Other types of O-glycan biosynthesis - Paenibacillus sp. URB8-2
KEGG pathway paub00514
Organism: Paenibacillus sp. URB8-2 (Prokaryotes > Bacteria > Bacilli > Paenibacillus)
Only part of this genome's gene assignments is listed here.
Class: Metabolism > Glycan biosynthesis and metabolism

O-linked glycosylation is the attachment of monosaccharides to the hydroxyl groups of amino acids, mostly serine and threonine, and is found in eukaryotes, archaea and bacteria. O-glycans exhibit diverse types of modifications where the innermost monosaccharide is N-acetylgalactosamine (map00512), mannose in mammals (map00515), and others (this map) including N-acetylglucosamine, fucose, glucose, galactose, mannose in yeast and arabinose in plants.

## Reactions
* Dolichyl phosphate D-mannose + [Protein]-L-serine <=> Dolichyl phosphate + G13027 (R07620, EC 2.4.1.109). Catalysed by dolichyl-phosphate-mannose-protein mannosyltransferase: PUR_06840.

→ REQUIREMENT
Copy all lines from the material that contain "biosynthesis".

→ RESPONSE TO THE EXERCISE
Other types of O-glycan biosynthesis - Paenibacillus sp. URB8-2
Class: Metabolism > Glycan biosynthesis and metabolism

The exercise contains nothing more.